This product is manufactured by Eli Lilly using the ingredient pemetrexed.

This product is taken via intravenous injection.

Why is it prescribed?

Pemetrexed is used to treat nonsquamous locally advanced or metastatic non-small cell lung cancer (NSCLC).  It can be used as:

  • Initial treatment in combination with cisplatin.
  • Maintenance treatment given alone immediately after four cycles of platinum-based first-line chemotherapy.
  • Second line treatment given alone after prior chemotherapy.


To lower your chances of experiencing harmful side effects, it is important for you to take the following medication and vitamins prior to and/or during your treatment with Alimta®.

  • Your doctor will prescribe a medicine called a corticosteroid *such as dexamethasone) to take the day before, the day of, and the day after Alimta® treatment. This lowers your chances for getting skin reactions with Alimta®
  • To prevent possible toxicity from Alimta®, you must start taking 350- 600 micrograms of folic acid every day for at least 5 days out of the 7 days before your first dose. You must keep taking folic acid every day during the time you are getting treatment with Alimta® and for 21 days after your last treatment.  Also, you will receive vitamin B12 injections while you are getting treatment with Alimta®. You will get your first vitamin B12 injection during the week before your first dose of Alimta®, and then about every 9 weeks during treatment until 3 weeks after the last dose..

You will have regular blood tests before and during your treatment with Alimta®. Your doctor may adjust your dose or delay treatment based on the results of your blood tests and on your general condition.




Other products that have the same ingredient as Alimta® are •Taro-Pemetrexed injection •

See other products used in the treatment of •non-small cell lung cancer •

Alimta® is slowly infused (injected) into a vein. The usual dosage is 500mg/m2 of body surface area given over 10 minutes. It is usually administered once every 21 days.
It may be given alone or in combination with cisplatin, another anti-cancer agent.

Pemetrexed is an anti-cancer chemotherapy drug.
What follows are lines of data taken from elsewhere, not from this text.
TLF_A_1Xtepp: beta-glucuronidase reaction product export Tolfenamic Acid 1X, periplasmatic | Tolfenamic Acid 1X [cytosol] -> Tolfenamic Acid 1X [periplasm] | several | - | - | -
TLF_A_1Xtex: Tolfenamic Acid 1X diffusion extracellular to periplasm | Tolfenamic Acid 1X [extracellular space] <-> Tolfenamic Acid 1X [periplasm] | several | - | - | -
TLF_A_2Atepp: beta-glucuronidase reaction product export Tolfenamic Acid 2A, periplasmatic | Tolfenamic Acid 2A [cytosol] -> Tolfenamic Acid 2A [periplasm] | several | - | - | -
TLF_A_2Atex: Tolfenamic Acid 2A diffusion extracellular to periplasm | Tolfenamic Acid 2A [extracellular space] <-> Tolfenamic Acid 2A [periplasm] | several | - | - | -
TLF_A_2tepp: beta-glucuronidase reaction product export Tolfenamic Acid 2, periplasmatic | Tolfenamic Acid 2 [cytosol] -> Tolfenamic Acid 2 [periplasm] | several | - | - | -
TLF_A_2tex: Tolfenamic Acid 2 diffusion extracellular to periplasm | Tolfenamic Acid 2 [extracellular space] <-> Tolfenamic Acid 2 [periplasm] | several | - | - | -
TLF_A_3tepp: beta-glucuronidase reaction product export Tolfenamic Acid 3, periplasmatic | Tolfenamic Acid 3 [cytosol] -> Tolfenamic Acid 3 [periplasm] | several | - | - | -
TLF_A_3tex: Tolfenamic Acid 3 diffusion extracellular to periplasm | Tolfenamic Acid 3 [extracellular space] <-> Tolfenamic Acid 3 [periplasm] | several | - | - | -
TLF_A_4tepp: beta-glucuronidase reaction product export Tolfenamic Acid 4, periplasmatic | Tolfenamic Acid 4 [cytosol] -> Tolfenamic Acid 4 [periplasm] | several | - | - | -
TLF_A_4tex: Tolfenamic Acid 4 diffusion extracellular to periplasm | Tolfenamic Acid 4 [extracellular space] <-> Tolfenamic Acid 4 [periplasm] | several | - | - | -
TLF_A_M1tex: N-(2-Hydroxymethyl-3-Chlorophenyl)-Anthranilic Acid  diffusion extracellular to periplasm | N-(2-Hydroxymethyl-3-Chlorophenyl)-Anthranilic Acid [extracellular space] <-> N-(2-Hydroxymethyl-3-Chlorophenyl)-Anthranilic Acid [periplasm] | several | - | - | -
TLF_A_M1t2pp: Glucuronate transport in via proton symport N-(2-Hydroxymethyl-3-Chlorophenyl)-Anthranilic Acid, periplasmatic | H+ [periplasm] + N-(2-Hydroxymethyl-3-Chlorophenyl)-Anthranilic Acid [periplasm] -> H+ [cytosol] + N-(2-Hydroxymethyl-3-Chlorophenyl)-Anthranilic Acid [cytosol] | several | - | - | -
TLF_A_M2tex: N-(2-Hydroxymethyl-3-Chloro-4-Hydroxyphenyl)-Anthranilic Acid  diffusion extracellular to periplasm | N-(2-Hydroxymethyl-3-Chloro-4-Hydroxyphenyl)-Anthranilic Acid [extracellular space] <-> N-(2-Hydroxymethyl-3-Chloro-4-Hydroxyphenyl)-Anthranilic Acid [periplasm] | several | - | - | -
TLF_A_M2t2pp: Glucuronate transport in via proton symport N-(2-Hydroxymethyl-3-Chloro-4-Hydroxyphenyl)-Anthranilic Acid, periplasmatic | H+ [periplasm] + N-(2-Hydroxymethyl-3-Chloro-4-Hydroxyphenyl)-Anthranilic Acid [periplasm] -> H+ [cytosol] + N-(2-Hydroxymethyl-3-Chloro-4-Hydroxyphenyl)-Anthranilic Acid [cytosol] | several | - | - | -
TLF_A_M3tex: N-(2-Formyl-3-Chlorophenyl) Anthranilic Acid  diffusion extracellular to periplasm | N-(2-Formyl-3-Chlorophenyl) Anthranilic Acid [extracellular space] <-> N-(2-Formyl-3-Chlorophenyl) Anthranilic Acid [periplasm] | several | - | - | -
TLF_A_M3t2pp: Glucuronate transport in via proton symport N-(2-Formyl-3-Chlorophenyl) Anthranilic Acid, periplasmatic | H+ [periplasm] + N-(2-Formyl-3-Chlorophenyl) Anthranilic Acid [periplasm] -> H+ [cytosol] + N-(2-Formyl-3-Chlorophenyl) Anthranilic Acid [cytosol] | several | - | - | -
TLF_A_M4Atex: Tolfenamic Acid M4A diffusion extracellular to periplasm | Tolfenamic Acid M4A [extracellular space] <-> Tolfenamic Acid M4A [periplasm] | several | - | - | -
TLF_A_M4At2pp: Glucuronate transport in via proton symport Tolfenamic Acid M4A, periplasmatic | H+ [periplasm] + Tolfenamic Acid M4A [periplasm] -> H+ [cytosol] + Tolfenamic Acid M4A [cytosol] | several | - | - | -
TLF_A_M4tex: N-(2-Methyl-3- Chloro-4-Hydroxyphenyl)-Anthranilic Acid  diffusion extracellular to periplasm | N-(2-Methyl-3- Chloro-4-Hydroxyphenyl)-Anthranilic Acid [extracellular space] <-> N-(2-Methyl-3- Chloro-4-Hydroxyphenyl)-Anthranilic Acid [periplasm] | several | - | - | -
TLF_A_M4t2pp: Glucuronate transport in via proton symport N-(2-Methyl-3- Chloro-4-Hydroxyphenyl)-Anthranilic Acid, periplasmatic | H+ [periplasm] + N-(2-Methyl-3- Chloro-4-Hydroxyphenyl)-Anthranilic Acid [periplasm] -> H+ [cytosol] + N-(2-Methyl-3- Chloro-4-Hydroxyphenyl)-Anthranilic Acid [cytosol] | several | - | - | -
TLF_A_M5Atex: Tolfenamic Acid M5A diffusion extracellular to periplasm | Tolfenamic Acid M5A [extracellular space] <-> Tolfenamic Acid M5A [periplasm] | several | - | - | -
TLF_A_M5At2pp: Glucuronate transport in via proton symport Tolfenamic Acid M5A, periplasmatic | H+ [periplasm] + Tolfenamic Acid M5A [periplasm] -> H+ [cytosol] + Tolfenamic Acid M5A [cytosol] | several | - | - | -
TLF_A_M5Btex: Tolfenamic Acid M5B diffusion extracellular to periplasm | Tolfenamic Acid M5B [extracellular space] <-> Tolfenamic Acid M5B [periplasm] | several | - | - | -
TLF_A_M5Bt2pp: Glucuronate transport in via proton symport Tolfenamic Acid M5B, periplasmatic | H+ [periplasm] + Tolfenamic Acid M5B [periplasm] -> H+ [cytosol] + Tolfenamic Acid M5B [cytosol] | several | - | - | -
TLF_A_M5tex: N-(2-Methyl-3-Chloro-5-Hydroxyphenyl)-Anthranilic Acid  diffusion extracellular to periplasm | N-(2-Methyl-3-Chloro-5-Hydroxyphenyl)-Anthranilic Acid [extracellular space] <-> N-(2-Methyl-3-Chloro-5-Hydroxyphenyl)-Anthranilic Acid [periplasm] | several | - | - | -
TLF_A_M5t2pp: Glucuronate transport in via proton symport N-(2-Methyl-3-Chloro-5-Hydroxyphenyl)-Anthranilic Acid, periplasmatic | H+ [periplasm] + N-(2-Methyl-3-Chloro-5-Hydroxyphenyl)-Anthranilic Acid [periplasm] -> H+ [cytosol] + N-(2-Methyl-3-Chloro-5-Hydroxyphenyl)-Anthranilic Acid [cytosol] | several | - | - | -
TLF_A_M5tepp: beta-glucuronidase reaction product export N-(2-Methyl-3-Chloro-5-Hydroxyphenyl)-Anthranilic Acid, periplasmatic | N-(2-Methyl-3-Chloro-5-Hydroxyphenyl)-Anthranilic Acid [cytosol] -> N-(2-Methyl-3-Chloro-5-Hydroxyphenyl)-Anthranilic Acid [periplasm] | several | - | - | -
TLF_A_M6tex: N-(2-Carboxy-3-Chlorophenyl)-Anthranilic Acid  diffusion extracellular to periplasm | N-(2-Carboxy-3-Chlorophenyl)-Anthranilic Acid [extracellular space] <-> N-(2-Carboxy-3-Chlorophenyl)-Anthranilic Acid [periplasm] | several | - | - | -
TLF_A_M6t2pp: Glucuronate transport in via proton symport N-(2-Carboxy-3-Chlorophenyl)-Anthranilic Acid, periplasmatic | H+ [periplasm] + N-(2-Carboxy-3-Chlorophenyl)-Anthranilic Acid [periplasm] -> H+ [cytosol] + N-(2-Carboxy-3-Chlorophenyl)-Anthranilic Acid [cytosol] | several | - | - | -
TLF_A_M9tex: N-(2-Methyl-3-Chloro-4-Metoxyphenyl)-Anthranilic Acid  diffusion extracellular to periplasm | N-(2-Methyl-3-Chloro-4-Metoxyphenyl)-Anthranilic Acid [extracellular space] <-> N-(2-Methyl-3-Chloro-4-Metoxyphenyl)-Anthranilic Acid [periplasm] | several | - | - | -
TLF_A_M9t2pp: Glucuronate transport in via proton symport N-(2-Methyl-3-Chloro-4-Metoxyphenyl)-Anthranilic Acid, periplasmatic | H+ [periplasm] + N-(2-Methyl-3-Chloro-4-Metoxyphenyl)-Anthranilic Acid [periplasm] -> H+ [cytosol] + N-(2-Methyl-3-Chloro-4-Metoxyphenyl)-Anthranilic Acid [cytosol] | several | - | - | -
TLF_Atepp: beta-glucuronidase reaction product export Tolfenamic Acid, periplasmatic | Tolfenamic Acid [cytosol] -> Tolfenamic Acid [periplasm] | several | - | - | -
TLF_Atex: Tolfenamic Acid diffusion extracellular to periplasm | Tolfenamic Acid [extracellular space] <-> Tolfenamic Acid [periplasm] | several | - | - | -
TLMS_GLCtex: Telmisartan Glucuronide diffusion extracellular to periplasm | Telmisartan Glucuronide [extracellular space] <-> Telmisartan Glucuronide [periplasm] | several | - | - | -
TLMS_GLCt2pp: Glucuronate transport in via proton symport Telmisartan Glucuronide, periplasmatic | H+ [periplasm] + Telmisartan Glucuronide [periplasm] -> H+ [cytosol] + Telmisartan Glucuronide [cytosol] | several | - | - | -
TLMStepp: beta-glucuronidase reaction product export Telmisartan, periplasmatic | Telmisartan [cytosol] -> Telmisartan [periplasm] | several | - | - | -
TLMStex: Telmisartan diffusion extracellular to periplasm | Telmisartan [extracellular space] <-> Telmisartan [periplasm] | several | - | - | -
TMACMPtepp: beta-glucuronidase reaction product export thiomethyl-conjugate-acetaminophen, periplasmatic | thiomethyl-conjugate-acetaminophen [cytosol] -> thiomethyl-conjugate-acetaminophen [periplasm] | several | - | - | -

It is classified as an antifolate antimetabolite medication.  Pemetrexed acts by disrupting production of folate within the cancer cells which is essential for cell growth.

Most common side effects:

  • Fatigue
  • Nausea

Less common side effects:

  • Poor appetite
  • Vomiting
  • Stomatitis
  • Diarrhea
  • Anemia
  • Low blood cell count
  • Sore throat
  • Rash, skin irritation

Side effects requiring medical attention:

  • Fever of 100.4° F (38° C) or higher, chills (possible signs of infection)
  • Severe vomiting (vomiting more than 4-5 times in a 24 hour period).
  • Unusual bleeding or bruising.
  • Black or tarry stools, or blood in your stools.
  • Blood in the urine and/or pain or burning with urination.
  • Extreme fatigue (unable to carry on self-care activities).
  • Constipation unrelieved by laxative use.
  • Signs of infection such as redness or swelling, pain on swallowing, coughing up mucous, or painful urination.
  • Unable to eat or drink for 24 hours or have signs of dehydration: tiredness, thirst, dry mouth, dark and decrease amount of urine, or dizziness.
  • Depression

Do not take pemetrexed if you:

  • are allergic to pemetrexed or any of the ingredients in this medication
  • have just had or are going to receive the Yellow Fever vaccine.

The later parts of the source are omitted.